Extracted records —
Pathway: Oxidative phosphorylation - Asaia platycodi JCM 25414
KEGG pathway aply00190
Organism: Asaia platycodi JCM 25414
Only part of this genome's gene assignments is listed here.
Class: Metabolism > Energy metabolism

[Reactions]
  Ubiquinone + NADH + H+ => Ubiquinol + NAD+. Ubiquinone + NADH + H+ + 4 H+ <=> Ubiquinol + NAD+ + 4 H+ (R11945, EC 7.1.1.2). Catalysed by NADH-quinone oxidoreductase subunit H: nuoH (JCM25414A_04540); NADH-quinone oxidoreductase subunit J: nuoJ (JCM25414A_04520).

[Other genes on the map]
  atpA (JCM25414A_10390): F-type H+/Na+-transporting ATPase subunit alpha [K02111; EC 7.1.2.2, 7.2.2.1]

AIM OF THE TASK —
The full set of entries should be copied out exactly as given.

RESPONSE BOX —
Pathway: Oxidative phosphorylation - Asaia platycodi JCM 25414
KEGG pathway aply00190
Organism: Asaia platycodi JCM 25414
Only part of this genome's gene assignments is listed here.
Class: Metabolism > Energy metabolism

[Reactions]
  Ubiquinone + NADH + H+ => Ubiquinol + NAD+. Ubiquinone + NADH + H+ + 4 H+ <=> Ubiquinol + NAD+ + 4 H+ (R11945, EC 7.1.1.2). Catalysed by NADH-quinone oxidoreductase subunit H: nuoH (JCM25414A_04540); NADH-quinone oxidoreductase subunit J: nuoJ (JCM25414A_04520).

[Other genes on the map]
  atpA (JCM25414A_10390): F-type H+/Na+-transporting ATPase subunit alpha [K02111; EC 7.1.2.2, 7.2.2.1]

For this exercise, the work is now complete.